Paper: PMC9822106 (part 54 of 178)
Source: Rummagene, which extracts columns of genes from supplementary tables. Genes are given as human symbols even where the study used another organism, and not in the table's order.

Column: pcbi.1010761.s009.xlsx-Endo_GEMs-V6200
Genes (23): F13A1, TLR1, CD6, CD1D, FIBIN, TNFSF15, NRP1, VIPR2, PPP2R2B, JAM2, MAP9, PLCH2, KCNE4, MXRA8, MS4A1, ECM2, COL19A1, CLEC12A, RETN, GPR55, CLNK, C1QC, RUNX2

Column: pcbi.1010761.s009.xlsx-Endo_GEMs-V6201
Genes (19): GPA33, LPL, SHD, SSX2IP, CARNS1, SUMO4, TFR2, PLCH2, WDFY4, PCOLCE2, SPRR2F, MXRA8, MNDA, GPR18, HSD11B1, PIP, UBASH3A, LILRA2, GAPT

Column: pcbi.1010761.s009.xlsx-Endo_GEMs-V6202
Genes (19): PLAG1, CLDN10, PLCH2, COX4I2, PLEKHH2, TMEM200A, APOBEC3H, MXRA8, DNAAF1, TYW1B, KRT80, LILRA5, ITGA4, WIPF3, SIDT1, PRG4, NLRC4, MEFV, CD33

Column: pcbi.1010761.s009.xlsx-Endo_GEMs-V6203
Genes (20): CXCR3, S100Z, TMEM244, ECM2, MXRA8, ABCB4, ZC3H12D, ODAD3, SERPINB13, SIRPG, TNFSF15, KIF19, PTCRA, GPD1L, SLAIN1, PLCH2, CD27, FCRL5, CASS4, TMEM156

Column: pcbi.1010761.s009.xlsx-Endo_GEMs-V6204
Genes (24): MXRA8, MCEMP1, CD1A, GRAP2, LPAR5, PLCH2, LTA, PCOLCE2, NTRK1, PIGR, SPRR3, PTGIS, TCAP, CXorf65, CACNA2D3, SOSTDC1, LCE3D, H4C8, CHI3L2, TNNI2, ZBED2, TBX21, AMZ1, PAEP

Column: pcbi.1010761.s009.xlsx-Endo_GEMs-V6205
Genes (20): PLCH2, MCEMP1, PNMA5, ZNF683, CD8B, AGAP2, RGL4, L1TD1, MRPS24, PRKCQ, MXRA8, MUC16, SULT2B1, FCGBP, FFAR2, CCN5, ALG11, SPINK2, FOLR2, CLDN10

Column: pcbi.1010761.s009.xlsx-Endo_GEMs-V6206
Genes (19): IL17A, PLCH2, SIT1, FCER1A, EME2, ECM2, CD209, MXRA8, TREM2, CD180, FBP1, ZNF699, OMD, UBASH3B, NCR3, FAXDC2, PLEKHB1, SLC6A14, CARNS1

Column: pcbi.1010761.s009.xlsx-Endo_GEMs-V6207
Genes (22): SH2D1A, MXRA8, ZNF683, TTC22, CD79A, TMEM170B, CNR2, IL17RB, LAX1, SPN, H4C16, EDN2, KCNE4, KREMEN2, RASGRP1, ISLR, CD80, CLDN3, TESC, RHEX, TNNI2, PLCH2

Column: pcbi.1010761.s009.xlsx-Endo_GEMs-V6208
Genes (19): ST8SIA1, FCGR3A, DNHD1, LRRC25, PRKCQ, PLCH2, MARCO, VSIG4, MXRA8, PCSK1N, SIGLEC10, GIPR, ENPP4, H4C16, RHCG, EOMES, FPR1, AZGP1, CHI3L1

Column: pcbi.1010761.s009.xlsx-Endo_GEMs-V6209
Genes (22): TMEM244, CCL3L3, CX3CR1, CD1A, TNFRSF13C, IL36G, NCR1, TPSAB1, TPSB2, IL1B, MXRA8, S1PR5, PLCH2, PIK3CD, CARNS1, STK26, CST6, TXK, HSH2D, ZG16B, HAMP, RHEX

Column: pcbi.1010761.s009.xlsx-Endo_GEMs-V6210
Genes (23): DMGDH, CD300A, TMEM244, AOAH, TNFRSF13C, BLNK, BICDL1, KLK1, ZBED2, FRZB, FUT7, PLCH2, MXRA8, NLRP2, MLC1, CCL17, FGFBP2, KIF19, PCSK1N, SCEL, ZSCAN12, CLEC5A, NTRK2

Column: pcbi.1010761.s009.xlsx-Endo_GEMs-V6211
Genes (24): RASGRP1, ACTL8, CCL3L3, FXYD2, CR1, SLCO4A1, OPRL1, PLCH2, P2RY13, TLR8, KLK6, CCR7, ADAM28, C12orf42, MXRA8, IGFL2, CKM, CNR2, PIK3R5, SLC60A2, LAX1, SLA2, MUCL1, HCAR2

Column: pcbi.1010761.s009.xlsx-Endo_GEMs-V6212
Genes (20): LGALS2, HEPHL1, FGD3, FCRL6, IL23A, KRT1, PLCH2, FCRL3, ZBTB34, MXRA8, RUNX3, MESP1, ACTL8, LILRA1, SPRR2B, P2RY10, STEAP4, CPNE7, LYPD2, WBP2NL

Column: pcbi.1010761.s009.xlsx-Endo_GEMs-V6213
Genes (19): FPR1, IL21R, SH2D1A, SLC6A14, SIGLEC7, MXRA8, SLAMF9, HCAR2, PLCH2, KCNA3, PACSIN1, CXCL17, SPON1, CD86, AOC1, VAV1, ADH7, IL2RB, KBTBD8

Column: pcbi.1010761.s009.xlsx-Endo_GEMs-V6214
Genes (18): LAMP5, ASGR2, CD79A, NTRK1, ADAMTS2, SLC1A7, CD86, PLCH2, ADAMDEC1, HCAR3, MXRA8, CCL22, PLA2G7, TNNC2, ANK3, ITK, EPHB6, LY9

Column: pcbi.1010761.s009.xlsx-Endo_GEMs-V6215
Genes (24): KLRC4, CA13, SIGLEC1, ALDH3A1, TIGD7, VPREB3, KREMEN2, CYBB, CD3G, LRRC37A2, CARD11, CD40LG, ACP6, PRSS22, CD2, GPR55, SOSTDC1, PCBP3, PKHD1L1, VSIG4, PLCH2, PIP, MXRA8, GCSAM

- - - - - - -

• Task brief:
Copy the data above. Keep each line exact.

• Output of the exercise:
Paper: PMC9822106 (part 54 of 178)
Source: Rummagene, which extracts columns of genes from supplementary tables. Genes are given as human symbols even where the study used another organism, and not in the table's order.

Column: pcbi.1010761.s009.xlsx-Endo_GEMs-V6200
Genes (23): F13A1, TLR1, CD6, CD1D, FIBIN, TNFSF15, NRP1, VIPR2, PPP2R2B, JAM2, MAP9, PLCH2, KCNE4, MXRA8, MS4A1, ECM2, COL19A1, CLEC12A, RETN, GPR55, CLNK, C1QC, RUNX2

Column: pcbi.1010761.s009.xlsx-Endo_GEMs-V6201
Genes (19): GPA33, LPL, SHD, SSX2IP, CARNS1, SUMO4, TFR2, PLCH2, WDFY4, PCOLCE2, SPRR2F, MXRA8, MNDA, GPR18, HSD11B1, PIP, UBASH3A, LILRA2, GAPT

Column: pcbi.1010761.s009.xlsx-Endo_GEMs-V6202
Genes (19): PLAG1, CLDN10, PLCH2, COX4I2, PLEKHH2, TMEM200A, APOBEC3H, MXRA8, DNAAF1, TYW1B, KRT80, LILRA5, ITGA4, WIPF3, SIDT1, PRG4, NLRC4, MEFV, CD33

Column: pcbi.1010761.s009.xlsx-Endo_GEMs-V6203
Genes (20): CXCR3, S100Z, TMEM244, ECM2, MXRA8, ABCB4, ZC3H12D, ODAD3, SERPINB13, SIRPG, TNFSF15, KIF19, PTCRA, GPD1L, SLAIN1, PLCH2, CD27, FCRL5, CASS4, TMEM156

Column: pcbi.1010761.s009.xlsx-Endo_GEMs-V6204
Genes (24): MXRA8, MCEMP1, CD1A, GRAP2, LPAR5, PLCH2, LTA, PCOLCE2, NTRK1, PIGR, SPRR3, PTGIS, TCAP, CXorf65, CACNA2D3, SOSTDC1, LCE3D, H4C8, CHI3L2, TNNI2, ZBED2, TBX21, AMZ1, PAEP

Column: pcbi.1010761.s009.xlsx-Endo_GEMs-V6205
Genes (20): PLCH2, MCEMP1, PNMA5, ZNF683, CD8B, AGAP2, RGL4, L1TD1, MRPS24, PRKCQ, MXRA8, MUC16, SULT2B1, FCGBP, FFAR2, CCN5, ALG11, SPINK2, FOLR2, CLDN10

Column: pcbi.1010761.s009.xlsx-Endo_GEMs-V6206
Genes (19): IL17A, PLCH2, SIT1, FCER1A, EME2, ECM2, CD209, MXRA8, TREM2, CD180, FBP1, ZNF699, OMD, UBASH3B, NCR3, FAXDC2, PLEKHB1, SLC6A14, CARNS1

Column: pcbi.1010761.s009.xlsx-Endo_GEMs-V6207
Genes (22): SH2D1A, MXRA8, ZNF683, TTC22, CD79A, TMEM170B, CNR2, IL17RB, LAX1, SPN, H4C16, EDN2, KCNE4, KREMEN2, RASGRP1, ISLR, CD80, CLDN3, TESC, RHEX, TNNI2, PLCH2

Column: pcbi.1010761.s009.xlsx-Endo_GEMs-V6208
Genes (19): ST8SIA1, FCGR3A, DNHD1, LRRC25, PRKCQ, PLCH2, MARCO, VSIG4, MXRA8, PCSK1N, SIGLEC10, GIPR, ENPP4, H4C16, RHCG, EOMES, FPR1, AZGP1, CHI3L1

Column: pcbi.1010761.s009.xlsx-Endo_GEMs-V6209
Genes (22): TMEM244, CCL3L3, CX3CR1, CD1A, TNFRSF13C, IL36G, NCR1, TPSAB1, TPSB2, IL1B, MXRA8, S1PR5, PLCH2, PIK3CD, CARNS1, STK26, CST6, TXK, HSH2D, ZG16B, HAMP, RHEX

Column: pcbi.1010761.s009.xlsx-Endo_GEMs-V6210
Genes (23): DMGDH, CD300A, TMEM244, AOAH, TNFRSF13C, BLNK, BICDL1, KLK1, ZBED2, FRZB, FUT7, PLCH2, MXRA8, NLRP2, MLC1, CCL17, FGFBP2, KIF19, PCSK1N, SCEL, ZSCAN12, CLEC5A, NTRK2

Column: pcbi.1010761.s009.xlsx-Endo_GEMs-V6211
Genes (24): RASGRP1, ACTL8, CCL3L3, FXYD2, CR1, SLCO4A1, OPRL1, PLCH2, P2RY13, TLR8, KLK6, CCR7, ADAM28, C12orf42, MXRA8, IGFL2, CKM, CNR2, PIK3R5, SLC60A2, LAX1, SLA2, MUCL1, HCAR2

Column: pcbi.1010761.s009.xlsx-Endo_GEMs-V6212
Genes (20): LGALS2, HEPHL1, FGD3, FCRL6, IL23A, KRT1, PLCH2, FCRL3, ZBTB34, MXRA8, RUNX3, MESP1, ACTL8, LILRA1, SPRR2B, P2RY10, STEAP4, CPNE7, LYPD2, WBP2NL

Column: pcbi.1010761.s009.xlsx-Endo_GEMs-V6213
Genes (19): FPR1, IL21R, SH2D1A, SLC6A14, SIGLEC7, MXRA8, SLAMF9, HCAR2, PLCH2, KCNA3, PACSIN1, CXCL17, SPON1, CD86, AOC1, VAV1, ADH7, IL2RB, KBTBD8

Column: pcbi.1010761.s009.xlsx-Endo_GEMs-V6214
Genes (18): LAMP5, ASGR2, CD79A, NTRK1, ADAMTS2, SLC1A7, CD86, PLCH2, ADAMDEC1, HCAR3, MXRA8, CCL22, PLA2G7, TNNC2, ANK3, ITK, EPHB6, LY9

Column: pcbi.1010761.s009.xlsx-Endo_GEMs-V6215
Genes (24): KLRC4, CA13, SIGLEC1, ALDH3A1, TIGD7, VPREB3, KREMEN2, CYBB, CD3G, LRRC37A2, CARD11, CD40LG, ACP6, PRSS22, CD2, GPR55, SOSTDC1, PCBP3, PKHD1L1, VSIG4, PLCH2, PIP, MXRA8, GCSAM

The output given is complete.